Stored items from a collection:
----------------------------------------

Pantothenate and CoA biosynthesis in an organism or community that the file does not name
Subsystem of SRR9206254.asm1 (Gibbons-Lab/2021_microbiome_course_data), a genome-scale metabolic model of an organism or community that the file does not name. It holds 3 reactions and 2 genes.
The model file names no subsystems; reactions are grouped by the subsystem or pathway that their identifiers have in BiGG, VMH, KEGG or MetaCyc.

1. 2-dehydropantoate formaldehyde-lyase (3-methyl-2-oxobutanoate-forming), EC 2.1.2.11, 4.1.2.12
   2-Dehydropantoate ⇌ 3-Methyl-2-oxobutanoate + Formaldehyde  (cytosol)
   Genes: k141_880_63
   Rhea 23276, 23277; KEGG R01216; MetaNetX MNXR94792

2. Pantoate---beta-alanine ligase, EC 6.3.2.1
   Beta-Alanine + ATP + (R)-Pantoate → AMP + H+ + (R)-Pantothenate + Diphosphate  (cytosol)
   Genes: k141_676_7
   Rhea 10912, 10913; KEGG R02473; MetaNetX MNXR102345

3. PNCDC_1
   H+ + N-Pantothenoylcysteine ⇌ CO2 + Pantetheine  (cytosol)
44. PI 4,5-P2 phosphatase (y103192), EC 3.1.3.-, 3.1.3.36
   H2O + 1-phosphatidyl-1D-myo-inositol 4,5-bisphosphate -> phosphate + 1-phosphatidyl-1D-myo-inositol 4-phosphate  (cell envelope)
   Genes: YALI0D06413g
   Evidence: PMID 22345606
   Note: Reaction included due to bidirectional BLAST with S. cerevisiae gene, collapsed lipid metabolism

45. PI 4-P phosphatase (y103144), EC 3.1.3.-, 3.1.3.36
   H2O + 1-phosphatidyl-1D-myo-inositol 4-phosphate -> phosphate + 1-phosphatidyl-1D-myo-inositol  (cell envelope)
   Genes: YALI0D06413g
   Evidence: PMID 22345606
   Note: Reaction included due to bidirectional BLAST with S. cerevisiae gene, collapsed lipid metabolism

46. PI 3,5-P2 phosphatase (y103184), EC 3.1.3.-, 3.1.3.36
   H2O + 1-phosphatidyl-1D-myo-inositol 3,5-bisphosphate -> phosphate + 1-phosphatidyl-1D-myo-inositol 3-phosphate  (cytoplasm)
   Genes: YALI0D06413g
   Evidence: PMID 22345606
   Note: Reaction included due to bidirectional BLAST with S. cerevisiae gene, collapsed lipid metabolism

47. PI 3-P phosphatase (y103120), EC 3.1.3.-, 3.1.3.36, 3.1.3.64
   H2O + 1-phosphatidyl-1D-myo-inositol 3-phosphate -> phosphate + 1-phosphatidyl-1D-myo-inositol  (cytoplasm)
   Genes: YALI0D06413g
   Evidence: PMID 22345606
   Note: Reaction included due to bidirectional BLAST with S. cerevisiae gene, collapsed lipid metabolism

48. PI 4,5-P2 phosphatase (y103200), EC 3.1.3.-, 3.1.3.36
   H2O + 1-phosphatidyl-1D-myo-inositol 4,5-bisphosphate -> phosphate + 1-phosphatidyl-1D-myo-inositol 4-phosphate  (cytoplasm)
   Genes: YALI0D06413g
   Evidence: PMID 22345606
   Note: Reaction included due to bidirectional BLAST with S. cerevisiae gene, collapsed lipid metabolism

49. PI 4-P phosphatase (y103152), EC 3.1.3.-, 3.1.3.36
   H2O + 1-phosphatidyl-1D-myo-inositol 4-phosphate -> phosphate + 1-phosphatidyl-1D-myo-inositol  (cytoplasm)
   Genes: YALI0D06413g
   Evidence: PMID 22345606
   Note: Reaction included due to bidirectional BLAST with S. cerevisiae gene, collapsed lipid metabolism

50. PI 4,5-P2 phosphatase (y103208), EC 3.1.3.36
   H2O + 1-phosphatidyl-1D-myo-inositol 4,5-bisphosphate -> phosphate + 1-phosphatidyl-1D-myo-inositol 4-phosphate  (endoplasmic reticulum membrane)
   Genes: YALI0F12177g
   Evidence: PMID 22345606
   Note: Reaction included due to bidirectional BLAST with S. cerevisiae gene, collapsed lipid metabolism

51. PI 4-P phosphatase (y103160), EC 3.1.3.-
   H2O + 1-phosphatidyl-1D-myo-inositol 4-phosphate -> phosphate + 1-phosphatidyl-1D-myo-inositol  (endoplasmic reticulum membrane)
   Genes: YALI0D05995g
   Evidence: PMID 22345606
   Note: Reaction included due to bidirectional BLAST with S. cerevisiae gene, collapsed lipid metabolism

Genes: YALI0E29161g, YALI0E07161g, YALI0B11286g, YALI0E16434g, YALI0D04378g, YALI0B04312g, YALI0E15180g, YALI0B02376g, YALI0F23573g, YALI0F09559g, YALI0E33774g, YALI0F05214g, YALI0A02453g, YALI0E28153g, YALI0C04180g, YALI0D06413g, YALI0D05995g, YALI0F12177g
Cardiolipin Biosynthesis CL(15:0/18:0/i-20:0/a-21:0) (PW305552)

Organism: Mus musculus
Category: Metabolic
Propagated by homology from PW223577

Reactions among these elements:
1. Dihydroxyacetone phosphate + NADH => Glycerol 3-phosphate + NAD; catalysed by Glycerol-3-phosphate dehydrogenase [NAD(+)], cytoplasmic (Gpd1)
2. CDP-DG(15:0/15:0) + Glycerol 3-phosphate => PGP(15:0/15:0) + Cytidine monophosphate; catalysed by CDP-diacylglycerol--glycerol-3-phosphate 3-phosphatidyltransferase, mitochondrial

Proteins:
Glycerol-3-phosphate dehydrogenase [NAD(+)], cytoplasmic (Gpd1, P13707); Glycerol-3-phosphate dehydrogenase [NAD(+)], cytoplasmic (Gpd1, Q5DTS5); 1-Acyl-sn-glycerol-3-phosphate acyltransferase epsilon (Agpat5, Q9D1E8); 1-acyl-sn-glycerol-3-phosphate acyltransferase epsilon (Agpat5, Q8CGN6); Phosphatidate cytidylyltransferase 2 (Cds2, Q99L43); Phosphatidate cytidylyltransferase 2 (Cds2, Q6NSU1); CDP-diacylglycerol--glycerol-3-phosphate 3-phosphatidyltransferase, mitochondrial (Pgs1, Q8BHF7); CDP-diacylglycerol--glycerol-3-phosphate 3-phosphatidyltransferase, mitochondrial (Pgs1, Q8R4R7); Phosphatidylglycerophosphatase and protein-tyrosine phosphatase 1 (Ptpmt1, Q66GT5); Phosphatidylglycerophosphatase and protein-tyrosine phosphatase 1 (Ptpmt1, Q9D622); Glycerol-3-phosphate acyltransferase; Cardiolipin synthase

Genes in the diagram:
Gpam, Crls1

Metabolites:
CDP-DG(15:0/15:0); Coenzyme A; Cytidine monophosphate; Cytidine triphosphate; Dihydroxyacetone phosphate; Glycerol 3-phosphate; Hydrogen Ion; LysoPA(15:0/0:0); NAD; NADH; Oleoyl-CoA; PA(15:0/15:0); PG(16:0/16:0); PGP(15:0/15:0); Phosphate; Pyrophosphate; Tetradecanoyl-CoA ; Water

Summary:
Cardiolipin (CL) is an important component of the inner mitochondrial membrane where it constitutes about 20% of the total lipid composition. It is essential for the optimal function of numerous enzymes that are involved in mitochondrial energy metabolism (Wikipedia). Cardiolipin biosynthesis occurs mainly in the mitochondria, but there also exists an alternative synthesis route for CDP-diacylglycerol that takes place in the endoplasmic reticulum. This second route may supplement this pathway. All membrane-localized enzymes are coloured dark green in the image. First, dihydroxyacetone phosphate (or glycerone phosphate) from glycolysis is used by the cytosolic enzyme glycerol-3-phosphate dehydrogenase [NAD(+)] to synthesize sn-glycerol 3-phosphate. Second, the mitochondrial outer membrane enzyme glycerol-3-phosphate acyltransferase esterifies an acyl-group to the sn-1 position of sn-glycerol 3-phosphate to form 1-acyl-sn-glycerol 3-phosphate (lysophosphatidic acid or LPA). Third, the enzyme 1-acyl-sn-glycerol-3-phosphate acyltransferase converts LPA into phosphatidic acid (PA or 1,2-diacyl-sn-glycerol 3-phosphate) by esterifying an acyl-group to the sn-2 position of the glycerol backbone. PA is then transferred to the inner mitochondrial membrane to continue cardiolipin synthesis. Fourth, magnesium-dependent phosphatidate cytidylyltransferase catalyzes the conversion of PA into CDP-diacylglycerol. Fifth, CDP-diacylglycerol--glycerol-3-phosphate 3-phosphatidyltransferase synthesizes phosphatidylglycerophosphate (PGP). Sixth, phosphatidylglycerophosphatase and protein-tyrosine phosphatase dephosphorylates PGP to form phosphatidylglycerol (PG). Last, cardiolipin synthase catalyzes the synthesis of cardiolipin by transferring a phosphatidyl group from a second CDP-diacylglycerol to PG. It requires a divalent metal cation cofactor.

----------------------------------------

Work order:
Answer only with the count of lines in the records that include the string "KEGG".

Answer section:
3